It would sound much better if I could make out that this abrupt change in his plans was on account of concern for the welfare of the community, but such was not the case. His motive was wholly selfish. The key to it was the discovery that as responsible chief of the mob, holding the fate and fortunes of her friends in his power, he had a hold on Desire. Unwilling brides were not the most unhappy wives. Yes, even to that height had his hopes suddenly risen from the very dust in which they had lain quite dead a few hours ago. As the poor ex-captain and farmer she had held him afar off in supercilious scoorn; as the chief of the insurgents she had come to him in tears and entreaty, had laid her hand on his arm, had even given him her lips. With that scene in the guardhouse to look back on, what might he not dare to hope.
His fate was in his own hands. Who could foresee the end of the epoch of revolution and anarchy upon which the state now seemed entering. These were times when the sword carved out fortunes and the soldier might command the most brilliant rewards.

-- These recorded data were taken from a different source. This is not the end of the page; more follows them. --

Path2Models BMID000000140693: Carbon fixation in photosynthetic organisms
Organism: Roseiflexus sp. (strain RS-1)
19 reactions and 36 genes.
The model assigns no subsystems; reactions are grouped by the KEGG pathway of their KEGG reaction. Arrows are two-way because the pipeline did not curate directions.

reaction | equation | compartment | EC | gene rule | PMID
D-fructose-1,6-bisphosphate D-glyceraldehyde-3-phosphate-lyase (glycerone-phosphate-forming) | D-fructofuranose 1,6-bisphosphate(4-) ⇌ D-glyceraldehyde 3-phosphate + glycerone phosphate | intracellular | 4.1.2.13 | RoseRS_2049 | -
D-glyceraldehyde-3-phosphate:NAD+ oxidoreductase (phosphorylating) | H(+) + NADH(2-) + 3-phosphonato-D-glyceroyl phosphate(4-) ⇌ D-glyceraldehyde 3-phosphate + NAD(+) + phosphate | intracellular | 1.2.1.12, 1.2.1.13, 1.2.1.59 | RoseRS_0387 or RoseRS_1226 or RoseRS_1851 or MetaCyc_GH5Z_389_MONOMER or MetaCyc_GH5Z_1245_MONOMER or MetaCyc_GH5Z_1878_MONOMER | -
D-glyceraldehyde-3-phosphate aldose-ketose-isomerase | glycerone phosphate ⇌ D-glyceraldehyde 3-phosphate | intracellular | 5.3.1.1 | RoseRS_3813 or MetaCyc_GH5Z_3862_MONOMER | -
Sedoheptulose-7-phosphate:D-glyceraldehyde-3-phosphate glycolaldehyde transferase | sedoheptulose 7-phosphate(2-) + D-glyceraldehyde 3-phosphate ⇌ D-xylulose 5-phosphate(2-) + D-ribose 5-phosphate | intracellular | 2.2.1.1 | RoseRS_4614 or MetaCyc_GH5Z_4668_MONOMER | -
D-ribose-5-phosphate aldose-ketose-isomerase | D-ribulose 5-phosphate(2-) ⇌ D-ribose 5-phosphate | intracellular | 5.3.1.20, 5.3.1.6 | RoseRS_2910 or MetaCyc_GH5Z_2946_MONOMER | -
D-Ribulose-5-phosphate 3-epimerase | D-xylulose 5-phosphate(2-) ⇌ D-ribulose 5-phosphate(2-) | intracellular | 5.1.3.1 | RoseRS_1777 or MetaCyc_GH5Z_1803_MONOMER | -
D-Fructose 6-phosphate:D-glyceraldehyde-3-phosphate glycolaldehyde transferase | D-xylulose 5-phosphate(2-) + D-erythrose 4-phosphate(2-) ⇌ D-glyceraldehyde 3-phosphate + beta-D-fructofuranose 6-phosphate(2-) | intracellular | 2.2.1.1 | RoseRS_4614 or MetaCyc_GH5Z_4668_MONOMER | -
D-glyceraldehyde-3-phosphate:NADP+ oxidoreductase (phosphorylating) | H(+) + 3-phosphonato-D-glyceroyl phosphate(4-) + NADPH ⇌ NADP(+) + D-glyceraldehyde 3-phosphate + phosphate | intracellular | 1.2.1.13, 1.2.1.59 | RoseRS_0387 or RoseRS_1226 or RoseRS_1851 | -
(S)-malate:NADP+ oxidoreductase | H(+) + oxaloacetate + NADPH ⇌ NADP(+) + (S)-malate | intracellular | 1.1.1.299, 1.1.1.82 | RoseRS_0253 | -
(S)-malate:NAD+ oxidoreductase | H(+) + NADH(2-) + oxaloacetate ⇌ NAD(+) + (S)-malate | intracellular | 1.1.1.299, 1.1.1.37, 1.1.1.38 | RoseRS_0253 or MetaCyc_GH5Z_703_MONOMER | -
(S)-malate:NAD+ oxidoreductase (decarboxylating) | NAD(+) + (S)-malate ⇌ NADH(2-) + CO(2) + pyruvate | intracellular | 1.1.1.38, 1.1.1.39, 1.1.1.40, 4.1.1.3 | RoseRS_2286 or RoseRS_3704 or MetaCyc_GH5Z_2320_MONOMER | -
phosphate:oxaloacetate carboxy-lyase (adding phosphate;phosphoenolpyruvate-forming) | H(+) + oxaloacetate + phosphate ⇌ CO(2) + H2O + phosphoenolpyruvate | intracellular | 4.1.1.31 | RoseRS_2753 or RoseRS_3110 or RoseRS_2496 | -
ATP:oxaloacetate carboxy-lyase (transphosphorylating;phosphoenolpyruvate-forming) | CO(2) + ADP + phosphoenolpyruvate ⇌ ATP + oxaloacetate | intracellular | 4.1.1.49 | RoseRS_2496 or RoseRS_2753 or RoseRS_3110 | -
(S)-Malate:NADP+ oxidoreductase(oxaloacetate-decarboxylating) | CO(2) + pyruvate + NADPH ⇌ NADP(+) + (S)-malate | intracellular | 1.1.1.38, 1.1.1.39, 1.1.1.40, 4.1.1.3 | MetaCyc_GH5Z_3750_MONOMER | -
ATP:pyruvate,phosphate phosphotransferase | pyruvate + ATP + phosphate ⇌ H(+) + diphosphate(3-) + AMP + phosphoenolpyruvate | intracellular | 2.7.9.1 | RoseRS_1064 or MetaCyc_GH5Z_1077_MONOMER | -
L-Alanine:2-oxoglutarate aminotransferase | pyruvate + L-glutamate ⇌ 2-oxoglutarate + L-alanine zwitterion | intracellular | 2.6.1.2 | RoseRS_0909 | -
D-Fructose-1,6-bisphosphate 1-phosphohydrolase | H2O + D-fructofuranose 1,6-bisphosphate(4-) ⇌ beta-D-fructofuranose 6-phosphate(2-) + phosphate | intracellular | 3.1.3.11 | RoseRS_2049 or RoseRS_4129 or RoseRS_4187 or RoseRS_1829 or RoseRS_1831 or RoseRS_2734 or MetaCyc_GH5Z_4181_MONOMER or MetaCyc_GH5Z_4239_MONOMER | -
Sedoheptulose 1,7-bisphosphate D-glyceraldehyde-3-phosphate-lyase | D-erythrose 4-phosphate(2-) + glycerone phosphate ⇌ sedoheptulose 1,7-bisphosphate(4-) | intracellular | 4.1.2.-, 4.1.2.13 | RoseRS_2049 | -
ATP:3-phospho-D-glycerate 1-phosphotransferase | 3-phosphonato-D-glyceroyl phosphate(4-) + ADP ⇌ 3-phospho-D-glycerate + ATP | intracellular | 2.7.2.3 | RoseRS_1473 or MetaCyc_GH5Z_1495_MONOMER | -

Genes: RoseRS_2049, RoseRS_0387, RoseRS_1226, RoseRS_1851, MetaCyc_GH5Z_389_MONOMER, MetaCyc_GH5Z_1245_MONOMER, MetaCyc_GH5Z_1878_MONOMER, RoseRS_3813, MetaCyc_GH5Z_3862_MONOMER, RoseRS_4129, RoseRS_4187, RoseRS_1829, RoseRS_1831, RoseRS_2734, MetaCyc_GH5Z_4181_MONOMER, MetaCyc_GH5Z_4239_MONOMER, RoseRS_1473, MetaCyc_GH5Z_1495_MONOMER, RoseRS_0253, MetaCyc_GH5Z_703_MONOMER, RoseRS_4614, MetaCyc_GH5Z_4668_MONOMER, RoseRS_2910, MetaCyc_GH5Z_2946_MONOMER, RoseRS_1777, MetaCyc_GH5Z_1803_MONOMER, RoseRS_2753, RoseRS_3110, RoseRS_2496, RoseRS_1064, MetaCyc_GH5Z_1077_MONOMER, RoseRS_2286, RoseRS_3704, MetaCyc_GH5Z_2320_MONOMER, RoseRS_0909, MetaCyc_GH5Z_3750_MONOMER
One subsystem of miBC2022_Adlercreutzia_agrestimuris_DSM109821-draft (thh32/MiMiC2), a genome-scale metabolic model of an organism or community that the file does not name: 8 reactions and 4 genes.

1. 1-Deoxy-D-xylulose-5-phosphate pyruvate-lyase (carboxylating), EC 2.2.1.7, 4.1.3.37
   Pyruvate + H+ + Glyceraldehyde3-phosphate -> CO2 + 1-deoxy-D-xylulose5-phosphate  (cytosol)
   Genes: NODE_2_length_567955_cov_523.335866_95842_97722

2. 1-Deoxy-D-xylulose-5-phosphate isomeroreductase, EC 1.1.1.267
   NADP + 2-C-methyl-D-erythritol4-phosphate <-> H+ + NADPH + 1-deoxy-D-xylulose5-phosphate  (cytosol)
   Genes: NODE_1_length_816679_cov_539.332728_298360_297122

3. (E)-4-hydroxy-3-methylbut-2-en-1-yl-diphosphate:protein-disulfide, EC 1.17.7.1, 1.17.4.3
   2-C-methyl-D-erythritol2-4-cyclodiphosphate + Protein dithiol -> H2O + 1-Hydroxy-2-methyl-2-butenyl 4-diphosphate + Protein disulfide  (cytosol)
   Genes: NODE_1_length_816679_cov_539.332728_294785_293760

4. isopentenyl-diphosphate:NAD(P)+ oxidoreductase, EC 1.17.7.4, 1.17.1.2
   H+ + NADPH + 1-Hydroxy-2-methyl-2-butenyl 4-diphosphate -> H2O + NADP + Isopentenyldiphosphate  (cytosol)
   Genes: NODE_5_length_122310_cov_510.707076_80773_79958

5. dimethyallyl diphosphate:NADP+ oxidoreductase, EC 1.17.7.4, 1.17.1.2
   H+ + NADPH + 1-Hydroxy-2-methyl-2-butenyl 4-diphosphate -> H2O + NADP + DMAPP  (cytosol)
   Genes: NODE_5_length_122310_cov_510.707076_80773_79958

6. 1-hydroxy-2-methyl-2-(E)-butenyl 4-diphosphate reductase (dmpp), EC 1.17.7.4, 1.17.1.2
   H2O + NAD + DMAPP -> H+ + NADH + 1-Hydroxy-2-methyl-2-butenyl 4-diphosphate  (cytosol)
   Genes: NODE_5_length_122310_cov_510.707076_80773_79958

7. isopentenyl-diphosphate:NAD+ oxidoreductase, EC 1.17.7.4, 1.17.1.2
   H+ + NADH + 1-Hydroxy-2-methyl-2-butenyl 4-diphosphate -> H2O + NAD + Isopentenyldiphosphate  (cytosol)
   Genes: NODE_5_length_122310_cov_510.707076_80773_79958

8. (E)-4-hydroxy-3-methylbut-2-enyl-diphosphate synthase, EC 1.17.7.3
   2 H+ + 2-C-methyl-D-erythritol2-4-cyclodiphosphate + 2 Reducedferredoxin -> H2O + 1-Hydroxy-2-methyl-2-butenyl 4-diphosphate + 2 Oxidizedferredoxin  (cytosol)
   Genes: NODE_1_length_816679_cov_539.332728_294785_293760

Subsystem: methylerythritol phosphate pathway II
Alternate Carbon Metabolism in Mycoplasma wenyonii str. Massachusetts
Subsystem of KBase model GCF_000277795.1, a genome-scale metabolic model of Mycoplasma wenyonii str. Massachusetts. It holds 3 reactions.
The model file names no subsystems; reactions are grouped by the subsystem or pathway that their identifiers have in BiGG, VMH, KEGG or MetaCyc.

1. allantoate amidohydrolase (rxn08114_c0), EC 3.5.3.9
   CO2 + 2 NH3 + Ureidoglycolate => 2 H2O + 2 H+ + Allantoate  (cytosol)

2. Phytase (periplasm) (rxn09119_c0)
   6 Phosphate + 6 H+ + L-Inositol => 6 H2O + Phytate  (cytosol)

3. UDP-N-acetyl-D-glucosamine pyrophosphohydrolase (periplasm) (rxn09341_c0), EC 3.6.1.45
   2 H+ + UMP + N-Acetyl-D-glucosamine1-phosphate => H2O + UDP-N-acetylglucosamine  (cytosol)
Phenylpropanoid biosynthesis in Salmonella enterica subsp enterica serovar Agona str 46 E 09
Subsystem of AGORA2 Salmonella enterica subsp enterica serovar Agona str 46 E 09, a genome-scale metabolic model of Salmonella enterica subsp enterica serovar Agona str 46 E 09, version 2.01. It holds 4 reactions and 2 genes.

1. Coniferyl aldehyde:NADP oxidoreductase (CALDHOR)
   Coniferaldehyde + H2O + NADP+ ⇌ Ferulate + 2 H+ + NADPH  (cytosol)
   Genes: WP_000173208.1 or SA46_RS19735

2. Coniferyl aldehyde:NAD oxidoreductase (CALDOR)
   Coniferaldehyde + H2O + NAD+ ⇌ Ferulate + 2 H+ + NADH  (cytosol)
   Genes: SA46_RS19735 or WP_000173208.1

3. sinapoyl aldehyde:NADP oxidoreductase (SALDOR)
   H2O + NADP+ + Sinapaldehyde ⇌ 2 H+ + NADPH + Sinapate  (cytosol)
   Genes: WP_000173208.1 or SA46_RS19735

4. sinapoyl aldehyde:NAD oxidoreductase (SPLALDOR)
   H2O + NAD+ + Sinapaldehyde ⇌ 2 H+ + NADH + Sinapate  (cytosol)
   Genes: WP_000173208.1 or SA46_RS19735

No sooner then had he resolved to stay in Stockbridge, than he set about strengthening his hold on his followers, and imparting a more regular military organization to the insurgent element in the town. The Fennell house was adopted as a regular headquarters, and a young hemlock tree, by way of rebel standard, planted before the door. Night and day patrols, with regular officers of the day, were organized, and about a hundred men formed into a company and drilled daily on the green. A large proportion of them having served in the revolution, they made a very creditable appearance after a little practice. In their hats they wore jauntily hemlock plumes, and old Continental uniforms being still quite plentiful, with a little swapping and borrowing, enough army coats were picked up to clothe pretty much the entire force.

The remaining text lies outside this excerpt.